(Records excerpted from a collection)
## C5 isoprenoid biosynthesis, non-mevalonate pathway (module M00096, complete in this genome)
1) D-Glyceraldehyde 3-phosphate + Pyruvate <=> 1-Deoxy-D-xylulose 5-phosphate. Pyruvate + D-Glyceraldehyde 3-phosphate <=> 1-Deoxy-D-xylulose 5-phosphate + CO2 (R05636, EC 2.2.1.7). Catalysed by 1-deoxy-D-xylulose-5-phosphate synthase: B4V02_10065.
2) 1-Deoxy-D-xylulose 5-phosphate <=> 2-C-Methyl-D-erythritol 4-phosphate. 2-C-Methyl-D-erythritol 4-phosphate + NADP+ <=> 1-Deoxy-D-xylulose 5-phosphate + NADPH + H+ (R05688, EC 1.1.1.267). Catalysed by 1-deoxy-D-xylulose-5-phosphate reductoisomerase: B4V02_15160.
3) 2-C-Methyl-D-erythritol 4-phosphate <=> 4-(Cytidine 5'-diphospho)-2-C-methyl-D-erythritol. 2-C-Methyl-D-erythritol 4-phosphate + CTP <=> 4-(Cytidine 5'-diphospho)-2-C-methyl-D-erythritol + Diphosphate (R05633, EC 2.7.7.60). Catalysed by 2-C-methyl-D-erythritol 4-phosphate cytidylyltransferase: B4V02_02750.
4) 4-(Cytidine 5'-diphospho)-2-C-methyl-D-erythritol <=> 2-Phospho-4-(cytidine 5'-diphospho)-2-C-methyl-D-erythritol. 4-(Cytidine 5'-diphospho)-2-C-methyl-D-erythritol + ATP <=> 2-Phospho-4-(cytidine 5'-diphospho)-2-C-methyl-D-erythritol + ADP (R05634, EC 2.7.1.148). Catalysed by 4-diphosphocytidyl-2-C-methyl-D-erythritol kinase: B4V02_25065.
5) 2-Phospho-4-(cytidine 5'-diphospho)-2-C-methyl-D-erythritol <=> 2-C-Methyl-D-erythritol 2,4-cyclodiphosphate. 2-Phospho-4-(cytidine 5'-diphospho)-2-C-methyl-D-erythritol <=> 2-C-Methyl-D-erythritol 2,4-cyclodiphosphate + CMP (R05637, EC 4.6.1.12). Catalysed by 2-C-methyl-D-erythritol 2,4-cyclodiphosphate synthase: B4V02_02755.
6) 2-C-Methyl-D-erythritol 2,4-cyclodiphosphate <=> 1-Hydroxy-2-methyl-2-butenyl 4-diphosphate. 2-C-Methyl-D-erythritol 2,4-cyclodiphosphate + 2 Reduced ferredoxin <=> 1-Hydroxy-2-methyl-2-butenyl 4-diphosphate + H2O + 2 Oxidized ferredoxin (R08689, EC 1.17.7.1). Catalysed by (E)-4-hydroxy-3-methylbut-2-enyl-diphosphate synthase: B4V02_05890. Alternatively: 1-Hydroxy-2-methyl-2-butenyl 4-diphosphate + H2O + Oxidized flavodoxin <=> 2-C-Methyl-D-erythritol 2,4-cyclodiphosphate + Reduced flavodoxin (R10859, EC 1.17.7.3). Catalysed by (E)-4-hydroxy-3-methylbut-2-enyl-diphosphate synthase: B4V02_05890.
7) 1-Hydroxy-2-methyl-2-butenyl 4-diphosphate <=> Isopentenyl diphosphate. 1-Hydroxy-2-methyl-2-butenyl 4-diphosphate + 2 Reduced ferredoxin + 2 H+ <=> Isopentenyl diphosphate + 2 Oxidized ferredoxin + H2O (R05884, EC 1.17.7.4). Catalysed by 4-hydroxy-3-methylbut-2-en-1-yl diphosphate reductase: B4V02_17550.
8) Isopentenyl diphosphate <=> Dimethylallyl diphosphate (R01123, EC 5.3.3.2). Catalysed by isopentenyl-diphosphate Delta-isomerase: B4V02_01900.

## Shikimate pathway, phosphoenolpyruvate + erythrose-4P => chorismate (module M00022, complete in this genome)
1) Phosphoenolpyruvate + D-Erythrose 4-phosphate <=> 2-Dehydro-3-deoxy-D-arabino-heptonate 7-phosphate. Phosphoenolpyruvate + D-Erythrose 4-phosphate + H2O <=> 2-Dehydro-3-deoxy-D-arabino-heptonate 7-phosphate + Orthophosphate (R01826, EC 2.5.1.54). Catalysed by 3-deoxy-7-phosphoheptulonate synthase: B4V02_17545; 3-deoxy-7-phosphoheptulonate synthase / chorismate mutase: B4V02_19760.
2) 2-Dehydro-3-deoxy-D-arabino-heptonate 7-phosphate <=> 3-Dehydroquinate. 2-Dehydro-3-deoxy-D-arabino-heptonate 7-phosphate <=> 3-Dehydroquinate + Orthophosphate (R03083, EC 4.2.3.4). Catalysed by 3-dehydroquinate synthase: B4V02_10520.
3) 3-Dehydroquinate <=> 3-Dehydroshikimate. 3-Dehydroquinate <=> 3-Dehydroshikimate + H2O (R03084, EC 4.2.1.10). Catalysed by 3-dehydroquinate dehydratase I: B4V02_20600.
4) 3-Dehydroshikimate <=> Shikimate. Shikimate + NADP+ <=> 3-Dehydroshikimate + NADPH + H+ (R02413, EC 1.1.1.25). Catalysed by shikimate dehydrogenase: B4V02_08190.
5) Shikimate <=> Shikimate 3-phosphate. ATP + Shikimate <=> ADP + Shikimate 3-phosphate (R02412, EC 2.7.1.71). Catalysed by shikimate kinase: B4V02_20595.
6) Shikimate 3-phosphate <=> 5-O-(1-Carboxyvinyl)-3-phosphoshikimate. Phosphoenolpyruvate + Shikimate 3-phosphate <=> Orthophosphate + 5-O-(1-Carboxyvinyl)-3-phosphoshikimate (R03460, EC 2.5.1.19). Catalysed by 3-phosphoshikimate 1-carboxyvinyltransferase: B4V02_09425.
7) 5-O-(1-Carboxyvinyl)-3-phosphoshikimate <=> Chorismate. 5-O-(1-Carboxyvinyl)-3-phosphoshikimate <=> Chorismate + Orthophosphate (R01714, EC 4.2.3.5). Catalysed by chorismate synthase: B4V02_10515.

## Threonine biosynthesis, aspartate => homoserine => threonine (module M00018, complete in this genome)
1) L-Aspartate <=> 4-Phospho-L-aspartate. ATP + L-Aspartate <=> ADP + 4-Phospho-L-aspartate (R00480, EC 2.7.2.4). Catalysed by aspartate kinase: B4V02_09970, B4V02_15055.
2) 4-Phospho-L-aspartate <=> L-Aspartate 4-semialdehyde. L-Aspartate 4-semialdehyde + Orthophosphate + NADP+ <=> 4-Phospho-L-aspartate + NADPH + H+ (R02291, EC 1.2.1.11). Catalysed by aspartate-semialdehyde dehydrogenase: B4V02_15060.
3) L-Aspartate 4-semialdehyde <=> L-Homoserine. L-Homoserine + NAD+ <=> L-Aspartate 4-semialdehyde + NADH + H+ (R01773, EC 1.1.1.3). Catalysed by homoserine dehydrogenase: B4V02_06070. Alternatively: L-Homoserine + NADP+ <=> L-Aspartate 4-semialdehyde + NADPH + H+ (R01775, EC 1.1.1.3). Catalysed by homoserine dehydrogenase: B4V02_06070.
4) L-Homoserine <=> O-Phospho-L-homoserine. ATP + L-Homoserine <=> ADP + O-Phospho-L-homoserine (R01771, EC 2.7.1.39). Catalysed by homoserine kinase: B4V02_06075; homoserine kinase type II: B4V02_07575.
5) O-Phospho-L-homoserine <=> L-Threonine. O-Phospho-L-homoserine + H2O <=> L-Threonine + Orthophosphate (R01466, EC 4.2.3.1). Catalysed by threonine synthase: B4V02_07320.

## Pantothenate biosynthesis, valine/L-aspartate => pantothenate (module M00119, complete in this genome)
1) L-Valine <=> 3-Methyl-2-oxobutanoic acid. Reaction R01214 (B4V02_06085), as in step 5 of module M00019.
2) 3-Methyl-2-oxobutanoic acid <=> 2-Dehydropantoate. 5,10-Methylenetetrahydrofolate + 3-Methyl-2-oxobutanoic acid + H2O <=> Tetrahydrofolate + 2-Dehydropantoate (R01226, EC 2.1.2.11). Catalysed by 3-methyl-2-oxobutanoate hydroxymethyltransferase: B4V02_10670.
3) 2-Dehydropantoate <=> (R)-Pantoate. (R)-Pantoate + NADP+ <=> 2-Dehydropantoate + NADPH + H+ (R02472, EC 1.1.1.169). Catalysed by 2-dehydropantoate 2-reductase: B4V02_08645.
4) New starting compound: L-Aspartate <=> beta-Alanine. L-Aspartate <=> beta-Alanine + CO2 (R00489, EC 4.1.1.11). Catalysed by aspartate 1-decarboxylase: B4V02_10680.
5) (R)-Pantoate + beta-Alanine <=> Pantothenate. ATP + (R)-Pantoate + beta-Alanine <=> AMP + Diphosphate + Pantothenate (R02473, EC 6.3.2.1). Catalysed by pantoate--beta-alanine ligase: B4V02_10675.

## Leucine biosynthesis, 2-oxoisovalerate => 2-oxoisocaproate (module M00432, complete in this genome)
1) 3-Methyl-2-oxobutanoic acid + Acetyl-CoA <=> alpha-Isopropylmalate. alpha-Isopropylmalate + CoA <=> Acetyl-CoA + 3-Methyl-2-oxobutanoic acid + H2O (R01213, EC 2.3.3.13). Catalysed by 2-isopropylmalate synthase: B4V02_11890, B4V02_16255, B4V02_17785.
2) alpha-Isopropylmalate <=> (2R,3S)-3-Isopropylmalate. alpha-Isopropylmalate <=> 2-Isopropylmaleate + H2O (R03968, EC 4.2.1.33). Catalysed by 3-isopropylmalate/(R)-2-methylmalate dehydratase large subunit: B4V02_10920; 3-isopropylmalate/(R)-2-methylmalate dehydratase small subunit: B4V02_10925. Then: (2R,3S)-3-Isopropylmalate <=> 2-Isopropylmaleate + H2O (R04001, EC 4.2.1.33). Catalysed by 3-isopropylmalate/(R)-2-methylmalate dehydratase large subunit: B4V02_10920; 3-isopropylmalate/(R)-2-methylmalate dehydratase small subunit: B4V02_10925.
3) (2R,3S)-3-Isopropylmalate => 4-Methyl-2-oxopentanoate. (2R,3S)-3-Isopropylmalate + NAD+ <=> (2S)-2-Isopropyl-3-oxosuccinate + NADH + H+ (R04426, EC 1.1.1.85). Catalysed by 3-isopropylmalate dehydrogenase: B4V02_17780. Then: 4-Methyl-2-oxopentanoate + CO2 <=> (2S)-2-Isopropyl-3-oxosuccinate (R01652). Non-enzymatic.

## dTDP-L-Rha biosynthesis, Glc-1P => dTDP-L-Rha (module M00793, complete in this genome)
1) D-Glucose 1-phosphate <=> dTDP-glucose. dTTP + D-Glucose 1-phosphate <=> Diphosphate + dTDP-glucose (R02328, EC 2.7.7.24). Catalysed by glucose-1-phosphate thymidylyltransferase: B4V02_02635, B4V02_05155.
2) dTDP-glucose <=> dTDP-4-oxo-6-deoxy-D-glucose. dTDP-glucose <=> dTDP-4-oxo-6-deoxy-D-glucose + H2O (R06513, EC 4.2.1.46). Catalysed by dTDP-glucose 4,6-dehydratase: B4V02_02645.
3) dTDP-4-oxo-6-deoxy-D-glucose <=> dTDP-4-dehydro-beta-L-rhamnose (R06514, EC 5.1.3.13). Catalysed by dTDP-4-dehydrorhamnose 3,5-epimerase: B4V02_02640.
4) dTDP-4-dehydro-beta-L-rhamnose <=> dTDP-L-rhamnose. dTDP-L-rhamnose + NADP+ <=> dTDP-4-dehydro-beta-L-rhamnose + NADPH + H+ (R02777, EC 1.1.1.133). Catalysed by dTDP-4-dehydrorhamnose reductase: B4V02_02650, B4V02_05210.

## C10-C20 isoprenoid biosynthesis, bacteria (module M00364, complete in this genome)
1) Dimethylallyl diphosphate + Isopentenyl diphosphate <=> Geranyl diphosphate. Dimethylallyl diphosphate + Isopentenyl diphosphate <=> Diphosphate + Geranyl diphosphate (R01658, EC 2.5.1.1). Catalysed by geranylgeranyl diphosphate synthase, type II: B4V02_10060.
2) Geranyl diphosphate + Isopentenyl diphosphate <=> trans,trans-Farnesyl diphosphate. Geranyl diphosphate + Isopentenyl diphosphate <=> Diphosphate + trans,trans-Farnesyl diphosphate (R02003, EC 2.5.1.10). Catalysed by geranylgeranyl diphosphate synthase, type II: B4V02_10060.
3) trans,trans-Farnesyl diphosphate + Isopentenyl diphosphate <=> Geranylgeranyl diphosphate. trans,trans-Farnesyl diphosphate + Isopentenyl diphosphate <=> Diphosphate + Geranylgeranyl diphosphate (R02061, EC 2.5.1.29). Catalysed by geranylgeranyl diphosphate synthase, type II: B4V02_10060.

## Cysteine biosynthesis, serine => cysteine (module M00021, complete in this genome)
1) L-Serine <=> O-Acetyl-L-serine. L-Serine + Acetyl-CoA <=> O-Acetyl-L-serine + CoA (R00586, EC 2.3.1.30). Catalysed by serine O-acetyltransferase: B4V02_02765.
2) O-Acetyl-L-serine + Hydrogen sulfide <=> L-Cysteine. O-Acetyl-L-serine + Hydrogen sulfide <=> L-Cysteine + Acetate (R00897, EC 2.5.1.47). Catalysed by cysteine synthase: B4V02_20570, B4V02_24915.

## Lysine biosynthesis, DAP aminotransferase pathway, aspartate => lysine (module M00527, partly present)
1) L-Aspartate <=> 4-Phospho-L-aspartate. Reaction R00480 (B4V02_09970, B4V02_15055), as in step 1 of module M00018.
2) 4-Phospho-L-aspartate <=> L-Aspartate 4-semialdehyde. Reaction R02291 (B4V02_15060), as in step 2 of module M00018.
3) L-Aspartate 4-semialdehyde <=> (2S,4S)-4-Hydroxy-2,3,4,5-tetrahydrodipicolinate. L-Aspartate 4-semialdehyde + Pyruvate <=> (2S,4S)-4-Hydroxy-2,3,4,5-tetrahydrodipicolinate + H2O (R10147, EC 4.3.3.7). Catalysed by 4-hydroxy-tetrahydrodipicolinate synthase: B4V02_15050, B4V02_22560.
4) (2S,4S)-4-Hydroxy-2,3,4,5-tetrahydrodipicolinate <=> 2,3,4,5-Tetrahydrodipicolinate. 2,3,4,5-Tetrahydrodipicolinate + NAD+ + H2O <=> (2S,4S)-4-Hydroxy-2,3,4,5-tetrahydrodipicolinate + NADH + H+ (R04198, EC 1.17.1.8). Catalysed by 4-hydroxy-tetrahydrodipicolinate reductase: B4V02_10640. Alternatively: 2,3,4,5-Tetrahydrodipicolinate + NADP+ + H2O <=> (2S,4S)-4-Hydroxy-2,3,4,5-tetrahydrodipicolinate + NADPH + H+ (R04199, EC 1.17.1.8). Catalysed by 4-hydroxy-tetrahydrodipicolinate reductase: B4V02_10640.
5) 2,3,4,5-Tetrahydrodipicolinate <=> LL-2,6-Diaminoheptanedioate. Reaction R07613. No gene of this genome is placed on this step.
6) LL-2,6-Diaminoheptanedioate <=> meso-2,6-Diaminoheptanedioate (R02735, EC 5.1.1.7). Catalysed by diaminopimelate epimerase: B4V02_09600.
7) meso-2,6-Diaminoheptanedioate <=> L-Lysine. meso-2,6-Diaminoheptanedioate <=> L-Lysine + CO2 (R00451, EC 4.1.1.20). Catalysed by diaminopimelate decarboxylase: B4V02_05400, B4V02_10245.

**Problem to solve**
From the entries above, return exactly the line containing "2) alpha-Isopropylmalate <=>", the line containing "3) dTDP-4-oxo-6-deoxy-D-glucose <=>", and all lines between, and nothing else.

**Task solution**
2) alpha-Isopropylmalate <=> (2R,3S)-3-Isopropylmalate. alpha-Isopropylmalate <=> 2-Isopropylmaleate + H2O (R03968, EC 4.2.1.33). Catalysed by 3-isopropylmalate/(R)-2-methylmalate dehydratase large subunit: B4V02_10920; 3-isopropylmalate/(R)-2-methylmalate dehydratase small subunit: B4V02_10925. Then: (2R,3S)-3-Isopropylmalate <=> 2-Isopropylmaleate + H2O (R04001, EC 4.2.1.33). Catalysed by 3-isopropylmalate/(R)-2-methylmalate dehydratase large subunit: B4V02_10920; 3-isopropylmalate/(R)-2-methylmalate dehydratase small subunit: B4V02_10925.
3) (2R,3S)-3-Isopropylmalate => 4-Methyl-2-oxopentanoate. (2R,3S)-3-Isopropylmalate + NAD+ <=> (2S)-2-Isopropyl-3-oxosuccinate + NADH + H+ (R04426, EC 1.1.1.85). Catalysed by 3-isopropylmalate dehydrogenase: B4V02_17780. Then: 4-Methyl-2-oxopentanoate + CO2 <=> (2S)-2-Isopropyl-3-oxosuccinate (R01652). Non-enzymatic.

## dTDP-L-Rha biosynthesis, Glc-1P => dTDP-L-Rha (module M00793, complete in this genome)
1) D-Glucose 1-phosphate <=> dTDP-glucose. dTTP + D-Glucose 1-phosphate <=> Diphosphate + dTDP-glucose (R02328, EC 2.7.7.24). Catalysed by glucose-1-phosphate thymidylyltransferase: B4V02_02635, B4V02_05155.
2) dTDP-glucose <=> dTDP-4-oxo-6-deoxy-D-glucose. dTDP-glucose <=> dTDP-4-oxo-6-deoxy-D-glucose + H2O (R06513, EC 4.2.1.46). Catalysed by dTDP-glucose 4,6-dehydratase: B4V02_02645.
3) dTDP-4-oxo-6-deoxy-D-glucose <=> dTDP-4-dehydro-beta-L-rhamnose (R06514, EC 5.1.3.13). Catalysed by dTDP-4-dehydrorhamnose 3,5-epimerase: B4V02_02640.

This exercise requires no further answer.